A compound

## Properties
Formula: C17H29N2O12SR

## Reactions
this compound + H2O <=> S-Substituted N-acetyl-L-cysteine + 1-O-(2-Amino-2-deoxy-alpha-D-glucopyranosyl)-1D-myo-inositol (R10617, EC 3.5.1.115)

The compound described above: Mycothiol S-conjugate
KEGG compound C20732

## Comment
Generic compound in reaction hierarchy

## Cross-references
PubChem: 254741201
Drug: Sultamicillin tosilate hydrate (JP17)
KEGG drug D01668
Also called: Sultamicillin tosylate dihydrate; Unasyn (TN)

## Properties
  Formula: C25H30N4O9S2. C7H8O3S. 2H2O
  Exact mass: 802.186
  Mol weight: 802.8893

## Efficacy
  Antibacterial, Cell wall biosynthesis inhibitor, beta-Lactamase inhibitor

## Targets
  penicillin binding protein
  beta-lactamases

## Pathways of the targets
  Peptidoglycan biosynthesis
  beta-Lactam resistance

## Interactions
  Drug interaction

## Class
  Antibacterial
  DG01710  beta-Lactam antibiotic
  DG01713  Penicillin skeleton group
  DG01480  Penam
  DG01479  beta-Lactamase inhibitor

## Classification
  Anatomical Therapeutic Chemical (ATC) classification > J ANTIINFECTIVES FOR SYSTEMIC USE > J01 ANTIBACTERIALS FOR SYSTEMIC USE > J01C BETA-LACTAM ANTIBACTERIALS, PENICILLINS > J01CR Combinations of penicillins, incl. beta-lactamase inhibitors > J01CR04 Sultamicillin
  Therapeutic category of drugs in Japan > 6  Agents against pathologic organisms and parasites > 61  Antibiotics > 613  Acting mainly on gram-positive and gram-negative bacteria > 6131  Penicillins
  Antiinfectives > Antibacterials > Cell wall biosynthesis inhibitor > Beta-lactamase inhibitor > Penicillin > Sultamicillin
  Drugs listed in the Japanese Pharmacopoeia > Chemicals

## Comment
  Sultamicillin is an combination Ampicillin and Sulbactam
  Sulbactam inactivates the types of Ic, II, III and IV beta-lactamases strongly and the types of Ia and V(OXA) moderately.
  Therapeutic category:
  ATC code:
  Chemical group:

## Cross-references
  PubChem:
  LigandBox:
- [NOG protein co-treated with the compound co-treated with dorsomorphin co-treated with 4-(5-benzo(1,3)dioxol-5-yl-4-pyridin-2-yl-1H-imidazol-2-yl)benzamide] results in decreased expression of ASPHD1 mRNA (PMID 27188386)
- [NOG protein co-treated with the compound co-treated with dorsomorphin co-treated with 4-(5-benzo(1,3)dioxol-5-yl-4-pyridin-2-yl-1H-imidazol-2-yl)benzamide] results in increased expression of ATF3 mRNA (PMID 27188386)
- [NOG protein co-treated with the compound co-treated with dorsomorphin co-treated with 4-(5-benzo(1,3)dioxol-5-yl-4-pyridin-2-yl-1H-imidazol-2-yl)benzamide] results in increased expression of ATF5 mRNA (PMID 27188386)
- [NOG protein co-treated with the compound co-treated with dorsomorphin co-treated with 4-(5-benzo(1,3)dioxol-5-yl-4-pyridin-2-yl-1H-imidazol-2-yl)benzamide] results in decreased expression of ATG10 mRNA (PMID 27188386)
- [NOG protein co-treated with the compound co-treated with dorsomorphin co-treated with 4-(5-benzo(1,3)dioxol-5-yl-4-pyridin-2-yl-1H-imidazol-2-yl)benzamide] results in decreased expression of ATL3 mRNA (PMID 27188386)
- [NOG protein co-treated with the compound co-treated with dorsomorphin co-treated with 4-(5-benzo(1,3)dioxol-5-yl-4-pyridin-2-yl-1H-imidazol-2-yl)benzamide] results in decreased expression of ATP8A1 mRNA (PMID 27188386)
- [NOG protein co-treated with the compound co-treated with dorsomorphin co-treated with 4-(5-benzo(1,3)dioxol-5-yl-4-pyridin-2-yl-1H-imidazol-2-yl)benzamide] results in increased expression of ATP8B1 mRNA (PMID 27188386)
- [NOG protein co-treated with the compound co-treated with dorsomorphin co-treated with 4-(5-benzo(1,3)dioxol-5-yl-4-pyridin-2-yl-1H-imidazol-2-yl)benzamide] results in increased expression of ATXN2L mRNA (PMID 27188386)
- [NOG protein co-treated with the compound co-treated with dorsomorphin co-treated with 4-(5-benzo(1,3)dioxol-5-yl-4-pyridin-2-yl-1H-imidazol-2-yl)benzamide] results in decreased expression of AURKA mRNA (PMID 27188386)
- [NOG protein co-treated with the compound co-treated with dorsomorphin co-treated with 4-(5-benzo(1,3)dioxol-5-yl-4-pyridin-2-yl-1H-imidazol-2-yl)benzamide] results in decreased expression of B9D1 mRNA (PMID 27188386)
- [NOG protein co-treated with the compound co-treated with dorsomorphin co-treated with 4-(5-benzo(1,3)dioxol-5-yl-4-pyridin-2-yl-1H-imidazol-2-yl)benzamide] results in increased expression of BAG2 mRNA (PMID 27188386)
- [NOG protein co-treated with the compound co-treated with dorsomorphin co-treated with 4-(5-benzo(1,3)dioxol-5-yl-4-pyridin-2-yl-1H-imidazol-2-yl)benzamide] results in increased expression of BAG3 mRNA (PMID 27188386)
- [NOG protein co-treated with the compound co-treated with dorsomorphin co-treated with 4-(5-benzo(1,3)dioxol-5-yl-4-pyridin-2-yl-1H-imidazol-2-yl)benzamide] results in decreased expression of BAG5 mRNA (PMID 27188386)
- [NOG protein co-treated with the compound co-treated with dorsomorphin co-treated with 4-(5-benzo(1,3)dioxol-5-yl-4-pyridin-2-yl-1H-imidazol-2-yl)benzamide] results in increased expression of BAMBI mRNA (PMID 27188386)
- [NOG protein co-treated with the compound co-treated with dorsomorphin co-treated with 4-(5-benzo(1,3)dioxol-5-yl-4-pyridin-2-yl-1H-imidazol-2-yl)benzamide] results in decreased expression of BCHE mRNA (PMID 27188386)
- [NOG protein co-treated with the compound co-treated with dorsomorphin co-treated with 4-(5-benzo(1,3)dioxol-5-yl-4-pyridin-2-yl-1H-imidazol-2-yl)benzamide] results in decreased expression of BCL2L11 mRNA (PMID 27188386)
- [NOG protein co-treated with the compound co-treated with dorsomorphin co-treated with 4-(5-benzo(1,3)dioxol-5-yl-4-pyridin-2-yl-1H-imidazol-2-yl)benzamide] results in increased expression of BCL6 mRNA (PMID 27188386)
- [NOG protein co-treated with the compound co-treated with dorsomorphin co-treated with 4-(5-benzo(1,3)dioxol-5-yl-4-pyridin-2-yl-1H-imidazol-2-yl)benzamide] results in decreased expression of BCOR mRNA (PMID 27188386)
- [NOG protein co-treated with the compound co-treated with dorsomorphin co-treated with 4-(5-benzo(1,3)dioxol-5-yl-4-pyridin-2-yl-1H-imidazol-2-yl)benzamide] results in decreased expression of BEND4 mRNA (PMID 27188386)
- [NOG protein co-treated with the compound co-treated with dorsomorphin co-treated with 4-(5-benzo(1,3)dioxol-5-yl-4-pyridin-2-yl-1H-imidazol-2-yl)benzamide] results in increased expression of BEND6 mRNA (PMID 27188386)
- [NOG protein co-treated with the compound co-treated with dorsomorphin co-treated with 4-(5-benzo(1,3)dioxol-5-yl-4-pyridin-2-yl-1H-imidazol-2-yl)benzamide] results in decreased expression of BEST4 mRNA (PMID 27188386)
- [NOG protein co-treated with the compound co-treated with dorsomorphin co-treated with 4-(5-benzo(1,3)dioxol-5-yl-4-pyridin-2-yl-1H-imidazol-2-yl)benzamide] results in increased expression of BHLHE40 mRNA (PMID 27188386)
- [NOG protein co-treated with the compound co-treated with dorsomorphin co-treated with 4-(5-benzo(1,3)dioxol-5-yl-4-pyridin-2-yl-1H-imidazol-2-yl)benzamide] results in increased expression of BIK mRNA (PMID 27188386)
- [NOG protein co-treated with the compound co-treated with dorsomorphin co-treated with 4-(5-benzo(1,3)dioxol-5-yl-4-pyridin-2-yl-1H-imidazol-2-yl)benzamide] results in decreased expression of BLOC1S5 mRNA (PMID 27188386)
- [NOG protein co-treated with the compound co-treated with dorsomorphin co-treated with 4-(5-benzo(1,3)dioxol-5-yl-4-pyridin-2-yl-1H-imidazol-2-yl)benzamide] results in increased expression of BLVRB mRNA (PMID 27188386)
- [NOG protein co-treated with the compound co-treated with dorsomorphin co-treated with 4-(5-benzo(1,3)dioxol-5-yl-4-pyridin-2-yl-1H-imidazol-2-yl)benzamide] results in increased expression of BMP5 mRNA (PMID 27188386)
- [NOG protein co-treated with the compound co-treated with dorsomorphin co-treated with 4-(5-benzo(1,3)dioxol-5-yl-4-pyridin-2-yl-1H-imidazol-2-yl)benzamide] results in increased expression of BMP6 mRNA (PMID 27188386)
- [NOG protein co-treated with the compound co-treated with dorsomorphin co-treated with 4-(5-benzo(1,3)dioxol-5-yl-4-pyridin-2-yl-1H-imidazol-2-yl)benzamide] results in increased expression of BTG2 mRNA (PMID 27188386)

##########

## WHAT THE TASK REQUIRES
Above is a listing; print exactly its lines from the one with "BAG5 mRNA (PMID 27188386)" through the one with "BCHE mRNA (PMID 27188386)", and no other lines.

## ANSWER BELOW
- [NOG protein co-treated with the compound co-treated with dorsomorphin co-treated with 4-(5-benzo(1,3)dioxol-5-yl-4-pyridin-2-yl-1H-imidazol-2-yl)benzamide] results in decreased expression of BAG5 mRNA (PMID 27188386)
- [NOG protein co-treated with the compound co-treated with dorsomorphin co-treated with 4-(5-benzo(1,3)dioxol-5-yl-4-pyridin-2-yl-1H-imidazol-2-yl)benzamide] results in increased expression of BAMBI mRNA (PMID 27188386)
- [NOG protein co-treated with the compound co-treated with dorsomorphin co-treated with 4-(5-benzo(1,3)dioxol-5-yl-4-pyridin-2-yl-1H-imidazol-2-yl)benzamide] results in decreased expression of BCHE mRNA (PMID 27188386)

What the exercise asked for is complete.